(Dataset entries)

Paper: PMC10709939
Gene lists read by software from the paper's tables and supplementary files (Rummagene). Names were converted to human gene symbols, whatever the organism studied; row order is not kept.

Column: 12885_2023_11394_MOESM1_ESM.docx-1-Gene; 12885_2023_11394_MOESM1_ESM.docx-1-Gene_symbol
Caption: in the MSS ratio graph of the top 20 genes, we selected the top **1**  Supplementary Material 1
Genes (17): LONP1 NUMB ZBTB4 PGR CUL4A MCM3 ESR1 PRCC PHF11 AFAP1L2 MTERF4 DAXX BOK NAALADL1 AP1M1 TRIM22 BUB3
Paper: PMC3575088
Gene lists read by software from the paper's tables and supplementary files (Rummagene). Names were converted to human gene symbols, whatever the organism studied; row order is not kept.

Column: v1.xml-Table_1-Prp19_CDC5_complex_Human
Genes (5): BCAS2 CDC5L CTNNBL1 CWC15 HSPA8
Column: mmc4.xlsx-NS_CancerPath_C2535_PLS_Lopez_C-Gene
Caption: Multimedia component 4
Genes (800): BCL2, CASP9, POLR2H, CDC14A, MPO, COL2A1, EDC3, JAG2, JAK2, ITGA2B, CALML5, MMP7, TTK, TPO, LAMB4, EGF, CACNA1G, DDIT3, HDAC5, ZBTB32, PRKAR2B, MAPK10, MCM5, CACNA1H, BIRC5, CNTFR, WNT6, FZD7, FGF4, RELA, CSF3R, BMPR1B, PRKCA, GNAQ, DDIT4, AQP9, KMT2D, BAD, KDM6A, EZH2, PPP2CB, TGFBR2, KMT2C, ZBTB16, TNFSF10, CDC6, PRDM1, MAPK8IP1, IBSP, MPL, FLT3, MAP2K1, GNG4, PRKACA, AKT2, COL1A2, NFKBIA, H3-5, ID1, HSPB1, NTHL1, IL12RB2, MLF1, DKK1, FGF11, WNT4, PLA2G4E, FGF5, CCNO, MDM2, BMP7, BRIP1, GDF6, CXCL8, ACAD9, FGF21, NF1, PIK3CG, CCNE2, CCND2, SIRT4, TLR4, GNG7, NUPR1, PDGFRB, MTOR, PIK3R1, MRPS5, RAD52, NTRK1, IGF1, WNT2B, WNT7B, FGF8, DUSP8, VHL, AKT3, DUSP10, SOX9, HSPA1A, DAXX, SOCS3, FGFR1, CRLF2, CDK6, ITGA6, APH1B, FST, GAS1, PLCE1, RASA4, RUNX1T1, COL24A1, AMBP, GADD45A, LAMA3, BUB1, ITGA9, IFNA2, NSD2, SYK, CACNA2D3, FGF12, RPA3, ZC3H14, ITGB6, PAK5, CDKN2A, GNA11, NGF, SPOP, WNT7A, GRIN2A, PBRM1, PROM1, TIAM1, TCF3, PDGFA, MEN1, PIK3R5, MUTYH, CHUK, TNFRSF10C, AXIN1, CHAD, FANCB, SOS1, GLI1, CSF2, PPP3CC, SKP2, RIN1, NOTCH1, MRM2, SOX17, IFNA17, FGF6, CACNA2D1, DTX1, DHX16, ITGB7, FCF1, HPGD, ZNF384, MAP3K13, EPOR, CHEK1, DLL3, TP53, RFC3, IL20RB, TSLP, MGMT, U2AF1, DUSP4, CCN2, EFNA5, TNFRSF10A, LAMB3, FGF17, ALKBH3, MET, IL12B, KLF4, RET, SHC2, FANCF, SUV39H2, HES5, CDH1, CDKN2D, PLA2G5, BRAF, CASP3, PLA1A, FGF22, PGF, BAX, DKK2, SGK2, PRKAR1B, FANCA, PCNA, COMP, SOST, NAT2, HSPA2, COL5A1, PIK3CA, COL4A5, FLNC, IGF1R, PPP3CA, PTPN11, FGF16, HDAC6, DUSP5, FGF19, PBX1, H3C8, CALML3, DNMT1, PRKAR2A, RHOA, EPCAM, WNT2, PPP3R1, DLGAP5, PPP3R2, NLE1, CSF1R, POLD1, CDC25C, BMP5, SFRP2, IL1B, RASGRF2, STAT1, LAMA5, EGFR, MAP3K1, FLT1, FAS, PRKDC, MNAT1, HDAC1, PCK1, IL13RA2, WIF1, ID2, MAML2, PRKCG, MYB, COL3A1, POLR2J, KITLG, LEFTY2, GPATCH3, SETBP1, RRAS2, BIRC7, MECOM, PLD1, PREPL, NOS3, CSF3, CDC25B, SRSF2, DLL4, NSD3, ERCC3, CCNB1, TMPRSS2, ARMH3, RASGRP1, AKT1, IL1A, DUSP2, HDAC11, PLA2G4F, HRAS, RAC3, APCDD1, CHEK2, TLR2, CDC14B, CDC7, TGFB3, STAT4, ARNT2, SOS2, OSM, IL2RB, PIAS1, PTPN5, CAPN2, RASGRF1, PLAU, NR4A1, ENDOG, NGFR, PRPF38A, SF3B1, PRKACG, SMAD3, MCM2, IRAK3, WNT5A, THBS1, MAP3K14, CEBPA, DUSP6, IL22RA2, GRB2, ITGA7, MMP3, SMARCA4, TCL1B, PML, ID4, LAMC2, FGF1, FN1, FANCC, UBE2T, APCS, CCND3, IL23A, JAK3, CD14, SOCS2, RUNX1, DTX4, SETD2, FUBP1, CACNB3, AFDN, SIN3A, LAMC3, MFNG, IL24, NBN, CCNE1, FGF18, RAC1, CC2D1B, PPP2R2C, NUMBL, RPS6KA5, MYD88, CD40, DLL1, NTF3, IDH1, STK11, HELLS, MAP3K20, IKBKB, CACNA1E, IL11, ITGA2, RB1, GLI3, CACNG1, KAT2B, NOTCH3, NFE2L2, WT1, ANGPT1, RASAL1, GRIN2B, CIC, IL19, MLLT3, WNT10B, HOXA11, FUT8, DNAJC14, SMAD2, XPA, SIX1, MAP2K2, SPRY2, MED12, MCM7, CASP10, PTCH1, CDKN2B, PDGFB, WEE1, SOCS1, CNOT4, POLB, FGF9, PRKACB, KDM5C, WNT10A, IL6R, BCL2L1, ITGA3, PRL, NPM2, ZKSCAN5, GTF2H3, FGF2, MAPT, TNF, RPS27A, ALK, LAT, FEN1, IL7R, CCNA2, AXIN2, ITGB8, NASP, FOXL2, MAPK12, CEBPE, CDKN1A, STAG2, PPP2R2B, CREBBP, COL4A3, SMAD4, FGF14, ATM, CLCF1, PLA2G4A, FANCG, VEGFA, MMP9, CREB3L3, DUSP9, CCN1, SHC3, MAP2K6, EPHA2, VEGFC, ITGB3, JUN, BDNF, NPM1, KIT, HOXA10, B2M, SPRY4, COL11A2, TGFB1, RFC4, ASXL1, MAPK1, IL3, ETV4, FGFR2, JAK1, PLCB1, IL12A, HMGA1, COL5A2, WNT5B, HES1, THEM4, PAX8, MAP2K4, PTPRR, HHEX, SLC22A9, TRAF7, BMP8A, GHR, RBX1, FZD8, HDAC3, H3C10, FOXO4, VEGFD, FBXW7, FGF3, GADD45G, GNGT1, SP1, DDX50, SFN, EIF4EBP1, RAD51, AR, SLC4A1AP, ERBB2, PLA2G4C, BID, TNN, BMP6, PKMYT1, ERCC2, ETV1, E2F1, ITGB4, CNOT10, ATRX, EFNA3, C1S, BCOR, IL3RA, GRIA3, HHIP, APC, CARD11, SMC1B, TLK2, NFKBIZ, COL4A4, RAF1, CACNG4, FGF23, RIPPLY1, TBL1XR1, LIN28B, ACVR1B, H3C2, PTTG2, NODAL, MLH1, TRIM39, VPS33B, ALKBH2, PRLR, ETV7, CASP8, SPP1, PIK3R4, CLDN2, STMN1, EYA1, COL11A1, CACNG6, RAD50, ETS2, SMO, IL20RA, ARID2, TNFAIP3, TSC1, GNAS, MAPK9, NFKB1, IL6, RELN, COL27A1, TSHR, FZD3, BRCA1, FGF10, AFP, FASLG, HDAC4, FZD9, AGK, EPO, CTNNB1, CACNA1C, RPS6KA6, RBM45, JAG1, MSH6, UBB, CREB3L1, PAK3, PRMT8, RXRG, FAAP24, SKP1, BRCA2, PIM1, FZD2, CREB5, NR4A3, MYC, SSX1, LTBP1, SHC4, IL1R1, GATA1, GADD45B, LEF1, PPP2R1A, POLD4, TNC, HDAC10, CREB3L4, CDKN1B, HGF, PLCB4, XRCC4, IL1R2, LFNG, CDK4, COL1A1, NRAS, BNIP3, ARID1B, BAP1, FGF20, PPARGC1A, BCL2A1, IL15, EP300, CYP2E1, PIK3CD, PLA2G3, IKBKG, PRKCB, RAD21, POLR2D, ABL1, CDKN1C, IL5RA, NQO1, INHBA, BMP4, IRAK2, LIF, SPRY1, E2F5, ABCB11, GZMB, CUL1, DTX3, HMGA2, CACNA2D2, SMARCB1, WNT16, CACNA2D4, TLX1, HDAC2, NSD1, ZNF346, GATA3, ATR, HPD, IL13, PITX2, TNFRSF10D, LRP2, RASGRP2, LEP, KRAS, CDKN2C, PAX3, SAP130, ITGA8, DNMT3A, STAT3, WNT3, NKD1, FANCE, BIRC3, ZIC2, PLCG2, CACNB4, TNFRSF10B, MAPK8, CACNB2, LEPR, H2AX, NOL7, PIK3R3, USP39, IRS1, CCR7, PIK3R2, MDC1, TCF7L1, SALL4, HSPA6, PIK3CB, INHBB, MAP3K5, PTCRA, NCOR1, UTY, CXXC4, EFNA2, FZD10, MAP3K8, NFATC1, SHC1, MYCN, CACNA1D, ALDH2, PRKX, DKK4, THBS4, MAP3K12, GATA2, CD19, WNT11, IL10, GNG12, NTRK2, IL2RA, COL6A6, MTMR14, AMMECR1L, APOC4, TSPAN7, FGF7, CASP7, CALML6, PBX3, PHF6, CDK2, IFNG, TET2, NOG, ACVR2A, PLA2G10, NF2, IL11RA, SMC1A, MAD2L2, MAPK8IP2, HNF1A, CDC25A, TMUB2, HOXA9, GPC4, PLAT, PTEN, PDGFC, BMP2, CBL, IL1RAP, ZNF143, SF3A3, PAX5, BAMBI, FGF13, PPP3CB, TGFB2, NUBP1, CCND1, CYLD, SMC3, IL22RA1, LIFR, RAC2, TERT, GRIN1, PLA2G2A, LEFTY1, TNR, LAMA1, HSP90B1, COL4A6, NOTCH2, AMER1, TFDP1, GSK3B, DDB2, MAPK3, ERCC6, CCNA1, SFRP4, PDGFRA, EFNA1, IL23R, PDGFD, PPARG, FANCL, SFRP1, BAIAP3, MCM4, FGFR4, FOSL1, MDM4, TTC31, POLE2, LIG4, ACVR1C, RNF43, IFNA7, CASP12, ARID1A, MSH2, H3-3A, FOS, AMH, IDH2, PRKAA2, CCNB3, IGFBP3, FLNA, COG7, SMAD9, CAMK2B, CBLC, IL7, EIF2B4, FGFR3

Column: mmc5.xlsx-Mutations-Unnamed_3
Caption: Multimedia component 5
Genes (42): RB1, BRCA1, JAK2, SETD2, STAG2, ALK, MED12, AXIN2, EP300, HNF1A, TERT, APC, JAK1, TSC1, NOTCH1, FGFR4, KMT2D, HRAS, ATM, TSC2, FGFR3, KEAP1, MAPK1, SMO, CDK12, NFE2L2, ARID1B, PTCH1, NRAS, MET, PIK3CA, ARID1A, MTOR, BRCA2, BCOR, CTNNB1, ROS1, KMT2C, AXIN1, DAXX, IDH2, RPS6KA3

Column: mmc3.xlsx-Sheet1-Table_S2_Genes_targeted_by_PST
Caption: Multimedia component 3
Genes (123): FGFR2, TP53, EED, CDKN2A, BRCA1, ACVR1, PIK3R1, HRAS, HNF1A, TCF3, MAPK3, MEN1, AXIN2, NF1, IRF2, MYCN, SUFU, NOTCH1, AKT1, STAT3, MET, CCND3, APC, TNFRSF14, STAT5B, PTCH1, DAXX, MYD88, CTNNB1, RET, EGFR, KMT2B, TSC1, BRAF, SMO, GNAS, NF2, DROSHA, PDGFRB, CDK6, FOXL2, H3C2, EP300, WT1, IDH2, FUBP1, RB1, MAP2K1, RPS6KA3, CDK4, LMO1, CCND1, SMARCB1, KMT2D, TSC2, SIX1, CIC, STAG2, KMT2C, ARID1A, MAP2K4, ARID1B, NFE2L2, MYC, FBXW7, H3-3A, STK11, MITF, GNA11, DDX3X, MDM4, CDK12, ATRX, SIX2, PDGFRA, PTPN11, DICER1, BRCA2, TRRAP, JAK3, PRKAR1A, GNAQ, ARID2, PBRM1, JAK2, MYOD1, FGFR3, FGFR4, MAP2K2, SETD2, BAP1, KDR, IL6ST, NRAS, MDM2, MAPK1, KDM6A, H3-3B, KRAS, BCOR, SUZ12, ID3, KIT, JAK1, VHL, SMARCA4, AMER1, KEAP1, MED12, DGCR8, PIK3CA, ERBB2, FGFR1, ALK, MTOR, ZMYM3, EZH2, ATM, AXIN1, PTEN, IDH1, ROS1, KCNJ5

(What needs to be done) Transcribe the records above exactly, beginning at the line that contains "Column: v1.xml-Table_1-Prp19_CDC5_complex_Human" and ending with the line that contains "Caption: Multimedia component 4", both included, and nothing else.

(Output of the exercise)
Column: v1.xml-Table_1-Prp19_CDC5_complex_Human
Genes (5): BCAS2 CDC5L CTNNBL1 CWC15 HSPA8
Column: mmc4.xlsx-NS_CancerPath_C2535_PLS_Lopez_C-Gene
Caption: Multimedia component 4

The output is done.